Joe Walsh – There Goes The Budokan (Zion-027)

There Goes The Budokan (Zion-027)

Budokan, Tokyo, Japan – May 18th, 1981

Disc 1 (44:41):  Opening, Meadows, In The City, Over And Over, Band Introduction, A Life Of Illusion, The Bomber, Take Me Out To The Ball Game, Dreams, Theme From Boat Weirdos

Disc 2 (59:13):  You Never Know, Rivers (Of The Hidden Funk), Life’s Been Good, Rocky Mountain Way, Funk #49, All Night Long, Get Back

When The Eagles broke up for the first time in 1980 amid threats of backstage pugilism, the individual members all carried on afterwards with their solo careers.  Joe Walsh was the first to release a solo album when There Goes The Neighborhood was released in March 1981 which shouldn’t be surprising since he carried on a solo career concurrently in this time with the band.   

It is surprising to see a silver pressed Walsh title from Japan.  Released the same time as The Eagles Gonna Last Forever (Zion-026), it has similar sound quality and probably comes from the same taper.  It is slightly more distant than The Eagles’ tape and has a bit more echo, but is still a very nice recording of a very rare show.  

The tape opens with a short tune up before the old Barnstorm song “Meadows.”  The mid-tempo deceptively catchy tune is played closer to the four-minute The Smoker You Drink, The Player You Get arrangement instead of the seven-minute live version found on You Can’t Argue With A Sick Mind.  

Walsh follows with “In The City” from The Eagles’ latest album followed by “Over And Over” from But, Seriously Folks…  He quickly introduces the band before “Life Of Illusion,” his current hit from his latest LP.  

The audience grow a bit impatient and start yelling out “ROCK AND ROLL” and song requests.  Clearly not pleased, Walsh follows with the old James Gang song “The Bomber.”  Live versions include the extended “Bolero” section and  Vince Guaraldi’s mid-1960’s “Cast Your Fate to the Wind.”  It’s such a great performance that, when Walsh afterwards tells the audience that he’s going to play “a few quiet songs,” the crowd becomes quite impatient and continue to shout “ROCK AND ROLL.” 

Sitting at the piano he introduces the next as a song that is a “very important song for humanity in general and I’d like to share it with you now.”  He plays an off-beat version of “Take Me Out To The Ball Game,” the familiar chorus only.  Although not stated, he might have included this piece as a protest against the looming strike that year in Major League Baseball in the US.  It was supposed to start two weeks after this show on May 29, but eventually started on June 12th and lasted six weeks.  

“Dreams” is another slower song and the audience howl in protest, begging for “All Night Long” and “Rocky Mountain Way.”  Walsh assures them those songs will be played, “but we have a whole bunch of songs to play before that” before another slower song “Theme From The Boat Weirdos.”  
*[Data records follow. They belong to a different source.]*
One subsystem of m9-EX_ttdca_e:3.19-myristic_acidContext_Model (extrevaro/e-merlin), a genome-scale metabolic model of Pseudomonas putida KT2440: 9 reactions and 7 genes.
The model file names no subsystems; reactions are grouped by the subsystem or pathway that their identifiers have in BiGG, VMH, KEGG or MetaCyc.

1. Esterified fatty acid cistrans isomerase  pe161
   Phosphatidylethanolamine (dihexadec-9enoyl, n-C16:1) <=> Phosphatidylethanolamine dihexadec 9E enoyl n C161 trans  (periplasm)
   Genes: PP_2376

2. Esterified fatty acid cistrans isomerase  pe181
   Phosphatidylethanolamine (dioctadec-11-enoyl, n-C18:1) <=> Phosphatidylethanolamine dioctadec 11E enoyl n C181 trans  (periplasm)
   Genes: PP_2376

3. Esterified fatty acid cistrans isomerase  pg161
   Phosphatidylglycerol (dihexadec-9-enoyl, n-C16:1) <=> Phosphatidylglycerol dihexadec 9E enoyl n C161 trans  (periplasm)
   Genes: PP_2376

4. Esterified fatty acid cistrans isomerase  pg181
   Phosphatidylglycerol (dioctadec-11-enoyl, n-C18:1) <=> Phosphatidylglycerol dioctadec 11E enoyl n C181 trans  (periplasm)
   Genes: PP_2376

5. Esterified fatty acid cistrans isomerase  clpn161
   Cardiolipin (tetrahexadec-9-enoyl, n-C16:1) <=> Cardiolipin tetrahexadec 9E enoyl n C161 trans  (periplasm)
   Genes: PP_2376

6. Esterified fatty acid cistrans isomerase  clpn181
   Cardiolipin (tetraoctadec-11-enoyl, n-C18:1) <=> Cardiolipin tetraoctadec 11E enoyl n C181 trans  (periplasm)
   Genes: PP_2376

7. Butyrate Coenzyme A Ligase
   ATP C10H12N5O13P3 + CoA + Decanoate (n-C10:0) => AMP C10H12N5O7P + Decanoyl-CoA (n-C10:0CoA) + Diphosphate  (cytosol)
   Genes: PP_0763 or PP_3553 or PP_4243 or PP_4549 or PP_4550

8. PE160 desaturase  pe C160  pe C161d9
   2 H+ + 2 O2 + 2 NADPH + Phosphatidylethanolamine (dihexadecanoyl, n-C16:0) => 4 H2O + 2 NADP+ + Phosphatidylethanolamine (dihexadec-9enoyl, n-C16:1)  (cytosol)
   Genes: PP_0217

9. PG160 desaturase  pg C160  pg C161d9
   2 H+ + 2 O2 + 2 NADPH + Phosphatidylglycerol (dihexadecanoyl, n-C16:0) => 4 H2O + 2 NADP+ + Phosphatidylglycerol (dihexadec-9-enoyl, n-C16:1)  (cytosol)
   Genes: PP_0217

Subsystem: Fatty acid biosynthesis
One subsystem of 315405.0 (lanl/friendlyNets), a genome-scale metabolic model of Streptococcus gallolyticus: 14 reactions and 9 genes.
The model file names no subsystems; reactions are grouped by the subsystem or pathway that their identifiers have in BiGG, VMH, KEGG or MetaCyc.

1. 2-amino-4-hydroxy-6-(D-erythro-1,2,3-trihydroxypropyl)-7,8-dihydropteridine glycolaldehyde-lyase, EC 4.1.2.25
   Dihydroneopterin ⇌ Glycolaldehyde + 6-hydroxymethyl dihydropterin  (cytosol)
   Genes: QIX74470.1

2. ATP:2-amino-4-hydroxy-6-hydroxymethyl-7,8-dihydropteridine 6'-pyrophosphotransferase, EC 2.7.6.3
   ATP + 6-hydroxymethyl dihydropterin → AMP + H+ + 2-Amino-4-hydroxy-6-hydroxymethyl-7-8-dihydropteridinediphosphate  (cytosol)
   Genes: QIX74469.1

3. 2-amino-4-hydroxy-6-hydroxymethyl-7,8-dihydropteridine-diphosphate:4-aminobenzoate 2-amino-4-hydroxydihydropteridine-6-methenyltransferase, EC 2.5.1.15
   ABEE + 2-Amino-4-hydroxy-6-hydroxymethyl-7-8-dihydropteridinediphosphate → PPi + H+ + Dihydropteroate  (cytosol)
   Genes: QIX74469.1 or QIX74471.1

4. 2-amino-4-hydroxy-6-hydroxymethyl-7,8-dihydropteridine:4-aminobenzoate 2-amino-4-hydroxydihydropteridine-6-methenyltransferase, EC 2.5.1.15
   ABEE + 6-hydroxymethyl dihydropterin ⇌ H2O + Dihydropteroate  (cytosol)
   Genes: QIX74469.1 or QIX74471.1

5. 7,8-dihydropteroate:L-glutamate ligase (ADP-forming), EC 6.3.2.12, 6.3.2.17
   ATP + L-Glutamate + Dihydropteroate → ADP + Phosphate + H+ + Dihydrofolate  (cytosol)
   Genes: (QIX74613.1 or QIX74473.1) and (QIX74613.1 or QIX74473.1)

6. 5,6,7,8-tetrahydrobiopterin:NAD+ oxidoreductase, EC 1.5.1.34, 1.6.99.7
   Dihydrobiopterin + NADH + H+ ⇌ Tetrahydrobiopterin + NAD  (cytosol)
   Genes: QIX74176.1 or QIX74813.1

7. 5,6,7,8-tetrahydrobiopterin:NADP+ oxidoreductase, EC 1.5.1.34
   NADPH + H+ + Dihydrobiopterin ⇌ NADP + Tetrahydrobiopterin  (cytosol)
   Genes: QIX74176.1 or QIX74813.1

8. GTP 8,9-hydrolase, EC 3.5.4.16
   H2O + GTP → Formamidopyrimidine nucleoside triphosphate  (cytosol)
   Genes: QIX74472.1

9. formamidopyrimidine nucleoside triphosphate amidohydrolase, EC 3.5.4.16
   Formamidopyrimidine nucleoside triphosphate + H2O ⇌ 2,5-Diaminopyrimidine nucleoside triphosphate + Formate + H+  (cytosol)
   Genes: QIX74472.1

10. 2,5-Diaminopyrimidine nucleoside triphosphate mutase, EC 3.5.4.16
   2,5-Diaminopyrimidine nucleoside triphosphate ⇌ 2,5-Diamino-6-(5'-triphosphoryl-3',4'-trihydroxy-2'-oxopentyl)- amino-4-oxopyrimidine  (cytosol)
   Genes: QIX74472.1

11. 2-Amino-4-hydroxy-6-(erythro-1,2,3-trihydroxypropyl) dihydropteridine triphosphate hydrolase, EC 3.5.4.16
   2,5-Diamino-6-(5'-triphosphoryl-3',4'-trihydroxy-2'-oxopentyl)- amino-4-oxopyrimidine → 7,8-Dihydroneopterin 3'-triphosphate + H2O  (cytosol)
   Genes: QIX74087.1 or QIX74472.1

12. chorismate:L-glutamine aminotransferase, EC 2.6.1.85
   L-Glutamine + Chorismate → L-Glutamate + ADC  (cytosol)

13. Tetrahydrofolate:L-glutamate gamma-ligase (ADP-forming), EC 6.3.2.17
   ATP + L-Glutamate + Tetrahydrofolate → THF-L-glutamate + ADP + Phosphate + H+  (cytosol)
   Genes: QIX74613.1 or QIX74473.1

14. 4-amino-4-deoxychorismate pyruvate-lyase, EC 4.1.3.38
   ADC → Pyruvate + H+ + ABEE  (cytosol)

Subsystem: Folate biosynthesis
MNXR590_i: 5-amino-1-(5-phospho-D-ribosyl)imidazole:carbon-dioxide ligase (ADP-forming) | 2 H(+) + 5-carboxylatoamino-1-(5-O-phosphonato-D-ribosyl)imidazole(3-) + ADP + phosphate ⇌ ATP + 5-amino-1-(5-phosphonato-D-ribosyl)imidazol-3-ium + bicarbonate | intracellular | 6.3.4.18 | DNO_RS00360 or MetaCyc_GHHS_78_MONOMER | -
MNXR592_i: 1-(5-phospho-D-ribosyl)-5-amino-4-imidazolecarboxylate carboxy-lyase | 2 H(+) + 5-amino-1-(5-phosphonato-D-ribosyl)imidazole-4-carboxylate ⇌ CO(2) + 5-amino-1-(5-phosphonato-D-ribosyl)imidazol-3-ium | intracellular | 4.1.1.21 | MetaCyc_GHHS_77_MONOMER or MetaCyc_GHHS_78_MONOMER | -
MNXR1064_i: ATP:carbamate phosphotransferase | 2 H(+) + carbamoyl phosphate(2-) + ADP ⇌ CO(2) + NH4(+) + ATP | intracellular | 2.7.2.2 | arcC or MetaCyc_GHHS_1070_MONOMER | -
MNXR2788_i: Xanthosine-5'-phosphate:ammonia ligase (AMP-forming) | 2 H(+) + diphosphate(3-) + GMP(3-) + AMP ⇌ NH4(+) + 5'-xanthylate(2-) + ATP | intracellular | 6.3.4.1, 6.3.5.2 | guaA or MetaCyc_GHHS_380_MONOMER | -
MNXR466_i: Adenosine aminohydrolase | H(+) + H2O + adenosine ⇌ NH4(+) + inosine | intracellular | 3.5.4.4 | MetaCyc_GHHS_579_MONOMER | -
MNXR3873_i: Inosine 5'-monophosphate phosphohydrolase | inosine + phosphate ⇌ IMP(2-) + H2O | intracellular | 3.1.3.1, 3.1.3.31, 3.1.3.5 | surE | -
MNXR54990_i: IMP:L-aspartate ligase (GDP-forming) | H(+) + IMP(2-) + L-aspartate(1-) + GTP ⇌ 2 H(+) + GDP(2-) + N(6)-(1,2-dicarboxylatoethyl)-AMP(4-) + phosphate | intracellular | 6.3.4.4 | DNO_RS02925 or MetaCyc_GHHS_600_MONOMER | -
MNXR514_i: N6-(1,2-dicarboxyethyl)AMP AMP-lyase (fumarate-forming) | AMP + fumarate(2-) ⇌ N(6)-(1,2-dicarboxylatoethyl)-AMP(4-) | intracellular | 4.3.2.2 | purB or MetaCyc_GHHS_667_MONOMER | -
MNXR55568_i: ATP:GMP phosphotransferase | H(+) + GMP(3-) + ATP ⇌ GDP(2-) + ADP | intracellular | 2.7.4.8 | gmk or MetaCyc_GHHS_645_MONOMER | -
MNXR59154_i: polyribonucleotide:phosphate guanylyltransferase | A 3'-phosphopolynucleotide + phosphate ⇌ GDP(2-) + A 3'-phosphopolynucleotide | intracellular | 2.7.7.8 | pnp | -
MNXR59152_i: polyribonucleotide:phosphate adenylyltransferase | A 3'-phosphopolynucleotide + phosphate ⇌ A 3'-phosphopolynucleotide + ADP | intracellular | 2.7.7.8 | pnp | -
MNXR59150_i: ATP:polynucleotide adenylyltransferase | ATP + A 3'-phosphopolynucleotide ⇌ diphosphate(3-) + A 3'-phosphopolynucleotide | intracellular | 2.7.7.19, 2.7.7.48, 2.7.7.6 | rpoZ or DNO_RS06165 or rpoC or rpoB | -
MNXR59156_i: GTP:RNA guanylyltransferase (DNA-directed) | A 3'-phosphopolynucleotide + GTP ⇌ diphosphate(3-) + A 3'-phosphopolynucleotide | intracellular | 2.7.7.48, 2.7.7.6 | rpoZ or DNO_RS06165 or rpoC or rpoB | -
MNXR14582_i: Deoxyadenosine 5'-triphosphate:DNA deoxynucleotidyltransferase (DNA-directed) | diphosphate(3-) + DNA ⇌ dATP + DNA | intracellular | 2.7.7.7 | dnaN or polA or holA or DNO_RS02210 or dnaE or dnaQ or dnaX or DNO_RS05990 | -
MNXR4645_i: 2'-Deoxyadenosine 5'-triphosphate:oxydized-thioredoxin 2'-oxidoreductase | thioredoxin + ATP ⇌ thioredoxin disulfide + H2O + dATP | intracellular | 1.17.4.2 | nrdD | -
MNXR59224_i: dATP:pyruvate 2-O-phosphotransferase | pyruvate + dATP ⇌ H(+) + dADP + phosphoenolpyruvate | intracellular | 2.7.1.40 | pyk | -
MNXR55886_i: 2'-Deoxyadenosine 5'-diphosphate:oxidized-thioredoxin 2'-oxidoreductase | thioredoxin + ADP ⇌ thioredoxin disulfide + H2O + dADP | intracellular | 1.17.4.1 | DNO_RS02960 or DNO_RS02965 or MetaCyc_GHHS_607_MONOMER or MetaCyc_GHHS_608_MONOMER | -
MNXR55198_i: ATP:dAMP phosphotransferase | dADP + ADP ⇌ ATP + dAMP | intracellular | 2.7.4.11, 2.7.4.3 | DNO_RS05275 | -
MNXR3879_i: 2'-Deoxyadenosine 5'-monophosphate phosphohydrolase | H2O + dAMP ⇌ 2'-deoxyadenosine + phosphate | intracellular | 3.1.3.5 | surE | -
One subsystem of AGORA2 Helicobacter pylori Hp H 9, a genome-scale metabolic model of Helicobacter pylori Hp H 9, version 2.01: 8 reactions and 5 genes.
Reactions are grouped by the subsystem they have in other AGORA2 strains.

1. acetyl-CoA C-acyltransferase (butanoyl-CoA) (r), EC 2.3.1.16
   Acetyl-CoA + Butanoyl-CoA <=> 3-Oxohexanoyl-CoA + CoA  (cytoplasm)
   Genes: AYS65_RS03240 or AYS65_RS03240 or WP_001006969.1

2. acetyl-CoA C-acyltransferase (hexanoyl-CoA) (r), EC 2.3.1.16
   Acetyl-CoA + Hexanoyl-CoA (n-C6:0CoA) <=> 3-Oxooctanoyl-CoA + CoA  (cytoplasm)
   Genes: AYS65_RS03240

3. acetyl-CoA C-acyltransferase (octanoyl-CoA) (r), EC 2.3.1.16
   Acetyl-CoA + Octanoyl-CoA (n-C8:0CoA) <=> 3-Oxodecanoyl-CoA + CoA  (cytoplasm)
   Genes: AYS65_RS03240

4. acetyl-CoA C-acyltransferase (decanoyl-CoA) (r), EC 2.3.1.16
   Acetyl-CoA + Decanoyl-CoA (n-C10:0CoA) <=> 3-Oxododecanoyl-CoA + CoA  (cytoplasm)
   Genes: AYS65_RS03240

5. acetyl-CoA C-acyltransferase (dodecanoyl-CoA) (r), EC 2.3.1.16
   Acetyl-CoA + Dodecanoyl-CoA (n-C12:0CoA) <=> 3-Oxotetradecanoyl-CoA + CoA  (cytoplasm)
   Genes: AYS65_RS03240

6. acetyl-CoA C-acyltransferase (tetradecanoyl-CoA) (r), EC 2.3.1.16
   Acetyl-CoA + Tetradecanoyl-CoA (n-C14:0CoA) <=> 3-oxopalmitoyl-CoA(4-) + CoA  (cytoplasm)
   Genes: AYS65_RS03240

7. O-Acylcarnitine acylhydrolase
   H2O + O-Acylcarnitine <=> R total + L-Carnitine + H+  (cytoplasm)
   Genes: WP_000542233.1

8. Acetyl Coenzyme A Acp Transacylase, EC 2.3.1.38
   acyl carrier protein + Acetyl-CoA <=> Acetyl-ACP + CoA  (cytoplasm)
   Genes: AYS65_RS00930 and AYS65_RS02600

Subsystem: Fatty acid oxidation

With the mellow set of songs over, Walsh begins the second half of the show with “You Never Know” from the new album.  It features a funky improvisation in the middle, pushing the song past its studio counterpart.  It’s a scorching song, but Walsh almost loses the audience with the slower “Rivers (Of The Hidden Funk).”  At the end the audience become agitated and beg for rock and roll and “Life’s Been Good.”  

He hears them and says, “OK, time for rock and roll, huh?”  Receiving the biggest ovation of the night, “Life’s Been Good” is augmented by various sound effects and extended jams on both guitar and piano.  Walsh even changes the last line from “everybody’s so different / I haven’t changed” to “everybody’s so different / I am insane.”   

“Rocky Mountain Way” begins “Spent the last year / in Tokyo Japan way” and is another loose, bluesy jam which entertains the audience.  Walsh has much fun with the talk box, and there is even a short boogie woogie piano interlude before Walsh’s slide guitar heroics.  

The show ends with the old James Gang song “Funky 49” and the song they’ve been begging for all night “All Night Long.”  The band return one more time to play a faithful cover of The Beatles’ “Get Back” including the little keyboard solo in the middle.   

Walsh was at a peak in the early eighties and the set list bears so many hits another other great songs that it’s always fun to hear.  There Goes The Budokan is packaged in a slimline jewel case with various photographs from the era.  It is worth having alone for the rarity of having a Joe Walsh concert, but it is also a fun show to hear.